Shanks began writing the script with his own journey in mind for the character of Tim, a struggling musician. At first, his protagonist was a “much nastier character,” he says. “The first draft was very much about why can’t this really flawed and childish artist—i.e. myself—just wake up and realize that…what’s important is this beautiful person that you’re in love with.”
Shanks knew he’d need to find the right pair of actors to star as the couple, since their characters are so deeply intertwined. He happened to be meeting with Franco to discuss another project when he brought up this script. Franco was interested, and brought it to Brie, who agreed it would be a new challenge for them. Shanks got a call from his agent to let him know the couple was interested in starring in it. “I was walking down to my local pub with a shit-eating grin on my face just buzzing,” he says. “It was amazing.”

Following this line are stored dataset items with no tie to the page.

MNXR198429: reaction in the MetaNetX namespace

Reaction: deoxymupirocin C (MNXM1372377) + H(+) (MNXM1) + NADPH (MNXM738702) = NADP(+) (MNXM5) + deoxymupirocin F (MNXM819126)
Mass and charge balanced.
Compounds:
- deoxymupirocin C (MNXM1372377; metacycM:CPD-21465), C26H39O8, charge -1, SMILES C/C(=C\C(=O)OCCCCCCCCC(=O)[O-])C[C@@H]1OCC(C/C=C/[C@@H](C)[C@H](C)O)=C(O)C1=O
- H(+) (MNXM1; mnx:PROTON), H, charge 1, SMILES [H+]
- NADPH (MNXM738702; chebi:57783), C21H26N7O17P3, charge -4, SMILES NC(=O)C1=CN([C@@H]2O[C@H](COP(=O)([O-])OP(=O)([O-])OC[C@H]3O[C@@H](N4C=NC5=C4N=CN=C5N)[C@H](OP(=O)([O-])[O-])[C@@H]3O)[C@@H](O)[C@H]2O)C=CC1
- NADP(+) (MNXM5; chebi:58349), C21H25N7O17P3, charge -3, SMILES NC(=O)C1=CC=C[N+]([C@@H]2O[C@H](COP(=O)([O-])OP(=O)([O-])OC[C@H]3O[C@@H](N4C=NC5=C4N=CN=C5N)[C@H](OP(=O)([O-])[O-])[C@@H]3O)[C@@H](O)[C@H]2O)=C1
- deoxymupirocin F (MNXM819126; metacycM:CPD-21466), C26H41O8, charge -1, SMILES C/C(=C\C(=O)OCCCCCCCCC(=O)[O-])C[C@@H]1OC[C@H](C/C=C/[C@@H](C)[C@H](C)O)C(=O)[C@H]1O
EC numbers: 1.1.1.M50

The same reaction in each source database:
- MetaCyc RXN-19870: deoxymupirocin F + NADP+ <= deoxymupirocin C + NADPH + H+
A compound

## Properties
* Formula: C18H34OSn
* Exact mass: 386.1632
* Mol weight: 385.17

## Classification
* Pesticides > Pesticides > Insecticides > Acaricides

Name of this compound: Cyhexatin
KEGG compound C11093

## Cross-references
* CAS: 13121-70-5
* PubChem: 13275
* ChEBI: 4036
* J-GLOBAL: J3.434G
Angiotensin II
Canis lupus familiaris, Comparative Toxicogenomics Database, MeSH D000804

Effects on cell and tissue processes:
- Angiotensin II results in increased vasoconstriction, in Kidney, Blood Vessels (PMID 3051998)
- Diltiazem inhibits the reaction [Angiotensin II results in increased vasoconstriction], in Kidney, Blood Vessels (PMID 3051998)
Trans-cinnamate biosynthesis in Nostoc punctiforme (strain ATCC 29133 / PCC 73102)

Class: Phenylpropanoid metabolism

Sub-pathway: trans-cinnamate from L-phenylalanine
Step 1 of 1: Phenylalanine ammonia-lyase, gene Npun_R2068, UniProt B2J528, EC 4.3.1.24
  L-phenylalanine = (E)-cinnamate + NH4(+) [RHEA:21384] PMID:17240984
  Location: Cytoplasm
  Function: Catalyzes the non-oxidative deamination of L-phenylalanine to form trans-cinnamic acid, the first step in the phenylpropanoid pathway.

He had a Zoom call with Brie soon after, and then she and Franco both signed on as producers as well. “I was so struck by the writing and by the set pieces in this movie, and how they were really informed by the theme that was being explored,” says Brie. “Everything is coming from that core theme of taking intimacy past a healthy level into codependency and the possible physical manifestations of that.”

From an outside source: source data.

Notch signaling pathway
From bench to bedside: murine models of inherited and sporadic brain arteriovenous malformations. Ashely R. Ricciardelli, et al. Angiogenesis. 2025 Feb 3;28(2). PMC11790818, F3

The Notch signaling pathway. The Notch receptor is transcribed and translated and the polypeptide exported from the cell, where serine and threonine residues within the epidermal growth factor (EGF) repeats of the extracellular domain are O-fucosylated and/or O-glucosylated by the enzymes Pofut and Poglut, respectively, two essential modifications for generating a fully functional receptor. The receptor is further modified by the glycosyltransferase Fringe, as well as xylotransferases, and this “sugar code” on the EGF repeats of the extracellular domain of Notch alters the affinity of the receptor for different ligands. While in the golgi, the polypeptide is proteolytically cleaved by Furin (S1). The cleaved heterodimer is assembled and held together via non-covalent interactions and trafficked to the cell surface. Binding to one of the Delta, Serrate, or Jagged (DSL) ligands on an adjacent cell leads to receptor activation via juxtacrine signaling. Briefly, ligand tension and subsequent endocytosis generate the force necessary to induce a conformational change in the bound receptor that exposes site 2 (S2) for cleavage by ADAM metalloproteases. This cleavage generates the membrane anchored Notch extracellular truncation (NEXT) fragment, a substrate for the γ-secretase complex. γ-secretase cleavage at site 3 (S3) and (S4) results in release of the Nβ peptide and the Notch intracellular domain (NICD). In the absence of Notch signaling, RBPjκ (CBF1/CSL/Su(H)/Lag-1) associates with corepressor proteins and histone deacetylases to repress transcription of target genes. Following ligand activation and receptor cleavage, the NICD translocates to the nucleus and binds to RBPjκ to displace the repressors and recruit the coactivator Mastermind (MAML), which in turn recruits additional coactivators to stimulate transcription.Adapted from Kopan and Ilagan, 2009 [112]

Possible Homo sapiens genes, matched automatically to the figure's text: FURIN, HEY, MYC
pI in unnamed organism: Angelica dahurica calculated from amino acid sequence 5.9 [Lo 2012]
Organism in unnamed organism: Angelica dahurica J9PHM5 Bai Zhi [Lo 2012]

References:
[Sharma 1979a] Sharma, S.K.; Garrett, J.M.; Brown, S.A. Separation of the S-adenosylmethionine: 5-and 8-hydroxyfuranocoumarin O-methyltransferases of Ruta graveolens L. by general ligand affinity chromatography (1979), Z. Naturforsch. C, 34, 387-391.
[Thompson 1978] Thompson, H.J.; Sharma, S.K.; Brown, S.A. O-Methyltransferases of furanocoumarin biosynthesis (1978), Arch. Biochem. Biophys., 188, 272-281.
[Sharma 1979b] Sharma, S.K.; Brown, S.A. Affinity chromatography of Ruta graveolens L. O-methyltransferases. Studies demonstrating the potential of the technique in the mechanistic investigation of O-methyltransferases (1979), Can. J. Biochem., 57, 986-995.
[Hauffe 1986] Hauffe, K.D.; Hahlbrock, K.; Scheel, D. Elicitor-stimulated furanocoumarin biosynthesis in cultured parsley cells: S-adenosyl-L-methionine:bergaptol and S-adenosyl-L-methionine:xanthotoxol O-methyltransferase (1986), Z. Naturforsch. C, 41, 228-239.
[Dangl 1987] Dangl, J.L.; Hauffe, K.D.; Lipphardt, S.; Hahlbrock, K.; Scheel, D. Parsley protoplasts retain differential responsiveness to u.v. light and fungal elicitor (1987), EMBO J., 6, 2551-2556.
[Knogge 1987] Knogge, W.; Kombrink, E.; Schmelzer, E.; Hahlbrock, K. Occurence of phytoalexins and other putative defense-related substances in uninfected parsley plants (1987), Planta, 171, 279-287.
[Wu 1992] Wu, S.C.; Hahlbrock, K. In situ localization of phenylpropanoid-related gene expression in different tissues of light- and dark-grown parsley seedlings (1992), Z. Naturforsch. C, 47, 591-600.
[Jahnen 1988] Jahnen, W.; Hahlbrock, K. Differential regulation and tissue specific distribution of enzymes of phenylpropanoid pathways in developing parsley seedlings (1988), Planta, 173, 453-458.
[Reinold 1997] Reinold, S.; Hahlbrock, K. In situ localization of phenylpropanoid biosynthetic mRNAs and proteins in parsley (Petroselinum crispum) (1997), Bot. Acta, 110, 431-443.
[Hehmann 2004] Hehmann, M.; Lukacin, R.; Ekiert, H.; Matern, U. Furanocoumarin biosynthesis in Ammi majus L. Cloning of bergaptol O-methyltransferase (2004), Eur. J. Biochem., 271, 932-940.
[Lo 2012] Lo, S.; Chung, P.; Wang, C. Molecular cloning and functional analysis of bergaptol-O-methyltransferase from Angelica dahurica (Bai Zhi) and using it to efficiently produce bergapten in E. coli (2012), Bot. Stud., 53, 197-206.
[Zhao 2016] Zhao, Y.; Wang, N.; Zeng, Z.; Xu, S.; Huang, C.; Wang, W.; Liu, T.; Luo, J.; Kong, L. Cloning, functional characterization, and catalytic mechanism of a bergaptol O-methyltransferase from Peucedanum praeruptorum Dunn (2016), Front. Plant Sci., 7, 722 .
[Zhao 2020] Zhao, Y.; Wang, N.; Wu, H.; Zhou, Y.; Huang, C.; Luo, J.; Zeng, Z.; Kong, L. Structure-based tailoring of the first coumarins-specific bergaptol O-methyltransferase to synthesize bergapten for depigmentation disorder treatment (2020), J. Adv. Res., 21, 57-64 .
Relations of Homo sapiens L3MBTL2 in PhosphoSitePlus, through Pathway Commons

L3MBTL2 has its phosphorylation controlled by ATM [PMID 29581593].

The shoot for the independent film took place in Melbourne and was quick at only around 21 days. So the filmmakers and actors had to work at breakneck speed. “The movie’s very intense physically and emotionally,” says Brie, “and I think the fact that we’re really in a relationship, and Dave and I have such a shorthand with each other that at times it’s nonverbal—that helped to streamline communication in a way that turned out to be really valuable.”

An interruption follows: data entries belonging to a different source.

gibberellin biosynthesis IV (Gibberella fujikuroi)

Source: MetaCyc pathway diagram

Processes:
1. NADPH + H+ + O2 + ent-kaurene => ent-kaurenol + H2O + NADP+
   catalysed by: GA3 [chloroplast]; ent-kaurene oxidase; PsKO1
2. H+ + NADPH + ent-kaurenol + O2 => ent-kaurenal + NADP+ + 2 H2O
   catalysed by: ent-kaurene oxidase; GA3 [chloroplast]; PsKO1
3. O2 + ent-kaurenal + NADPH => NADP+ + H2O + ent-kaur-16-en-19-oate
   catalysed by: PsKO1; ent-kaurene oxidase; GA3 [chloroplast]
4. ent-kaur-16-en-19-oate + O2 + H+ + NADPH => H2O + ent-7α-hydroxykaur-16-en-19-oate + NADP+
   catalysed by: AtKAO2; gibberellin 3β-hydroxylase / ent-kaurenoate oxidase; ent-kaurenoate oxidase; AtKAO1; PsKAO1
5. O2 + ent-7α-hydroxykaur-16-en-19-oate + H+ + NADPH => gibberellin A12-aldehyde + 2 H2O + NADP+
   catalysed by: PsKAO1; AtKAO1; ent-kaurenoate oxidase; gibberellin 3β-hydroxylase / ent-kaurenoate oxidase; AtKAO2
6. NADPH + gibberellin A12-aldehyde + H+ + O2 => NADP+ + H2O + gibberellin A14-aldehyde
   catalysed by: gibberellin 3β-hydroxylase / ent-kaurenoate oxidase; gibberellin 2β,3β-hydroxylase
7. O2 + gibberellin A14-aldehyde + NADPH => NADP+ + gibberellin A14 + H2O
   catalysed by: gibberellin 3β-hydroxylase / ent-kaurenoate oxidase
8. O2 + 2 NADP+ + gibberellin A14 => 2 NADPH + gibberellin A4 + CO2 + H+
   catalysed by: gibberellin 20-oxidase
9. A(H2) + O2 + gibberellin A4 => 2 H2O + gibberellin A7 + A
   catalysed by: gibberellin 2β,3β-hydroxylase; gibberellin 2α-hydroxylase / gibberellin 1,2-desaturase
10. NADPH + O2 + H+ + gibberellin A7 => NADP+ + gibberellin A3 + H2O
   catalysed by: gibberellin 13-hydroxylase
11. O2 + gibberellin A4 + H+ + NADPH => NADP+ + gibberellin A1 + H2O
   catalysed by: gibberellin 13-hydroxylase
12. gibberellin A12-aldehyde + NADPH + O2 => NADP+ + gibberellin A12 + H2O
   catalysed by: AtKAO2; PsKAO1; AtKAO1; ent-kaurenoate oxidase; gibberellin 3β-hydroxylase / ent-kaurenoate oxidase
13. gibberellin A12 + O2 + 2 NADP+ => 2 NADPH + gibberellin A9 + H+ + CO2
   catalysed by: gibberellin 20-oxidase
14. A(H2) + O2 + gibberellin A9 => 2 H2O + A + gibberellin A120
   catalysed by: gibberellin 2α-hydroxylase / gibberellin 1,2-desaturase
15. gibberellin A9 + O2 + A(H2) => gibberellin A40 + H2O + A
   catalysed by: gibberellin 2α-hydroxylase / gibberellin 1,2-desaturase

Identifier: PWY-5047
Diversity and versatility of p38 kinase signalling in health and disease
Diversity and versatility of p38 kinase signalling in health and disease. Begoña Canovas, et al. Nat Rev Mol Cell Biol. 2021 Jan 27 :1-21. PMC7838852, F3

p38α directly phosphorylates more than 100 proteins and can indirectly modulate a wider network of targets, explaining the versatility of this pathway. The top bar shows the relative distribution of p38α substrates according to their biological function. The panels illustrate key substrates and targets in three main p38α-regulated processes. In the stress response, p38α has been connected to many protein phosphorylation changes, which probably reflects the suitability of this mechanism for cellular adaptation by facilitating a rapid control of processes such as cell cycle progression, DNA damage repair or mRNA processing. In the immune response, p38α controls the phosphorylation of kinases, transcription factors and regulators of mRNA stability, which collectively regulate the expression of cytokines and other factors involved in inflammatory processes. In addition, the p38α pathway controls the phosphorylation of RIPK1 and the IFNα/β receptor IFNAR1, which are important in the response to pathogens and inflammation, as well as GSK3, which upon p38α phosphorylation regulates lymphocyte fitness and the adaptive immune response. In cell differentiation, and in agreement with the irreversible character of this process, p38α phosphorylates many transcription factors and chromatin modulators that will directly or indirectly control the gene expression programmes driving cell differentiation in different tissues. Dashed arrows represent indirect regulation by p38α. MK2, mitogen-activated protein kinase (MAPK)-activated protein (MAPKAP) kinase 2; RB, retinoblastoma protein; STAT, signal transducer and activator of transcription.

Possible Homo sapiens genes, matched automatically to the figure's text: DROSHA, CDC25A, GADD45A, CDKN1A, CCND1, ULK1, LAMP2, RBM7, NELFE, RIPK1, IFNAR1, HNRNPA0, IFNG, IL1B, TNF, IGF1, RUNX1, SOX10, GFAP, PAX7, EZH2, ZC3H10, RUNX2, DLX5, UCP1, FGF21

Shanks agrees that in retrospect, having a pair of leads who were also a real couple was key to making the film. Production even looked for a couple to also play their stand-ins, thanks to how physically intimate certain scenes had to be.
It helped that every day, Franco and Brie could spend their time after shooting preparing together for the next day. They’d often talk about upcoming scenes while at their Airbnb or walking the streets of Melbourne after a day of filming. “We realized early on that a secret weapon we had was the fact that we were living together and that we could rehearse as much as we wanted,” says Franco. “And so we really knew this script inside and out. We could come in and hit the ground running every day.”
Because of the stunts and big set pieces, which often involved prosthetics, the shoot was demanding on the main actors, who were put through the ringer physically. “We tortured them every day,” says Shanks. “Every day they’re screaming or something awful is going on, or they’re being thrown around in dirty puddles or climbing up ropes. And there was never a problem. They were just like, ‘Okay, you need us to do it again?’”
Together, which is seeking distribution at the fest, will give audiences the sort of squirm-in-their-seat experience that you hope for with Sundance’s Midnight Program. It’s an experience that Shanks is looking forward to. “I think there has been kind of a hyperactivity to some of the stuff that I’ve made. I always picture the audience’s engagement and never take it for granted,” says Shanks. “I really do make stuff for an audience to react to.”
For Franco and Brie, the experience reminded them of how different their own relationship is from the one they’re capturing onscreen. But it also brought them closer, both literally and figuratively. “I feel like I’m at my best when I’m working with her because it’s impossible to be fake in front of one another,” says Franco. “We just know each other so well that if anything comes out of us that feels inauthentic, we understand that the other one sees it too.”
This feature is part of Awards Insider’s exclusive Sundance 2025 coverage.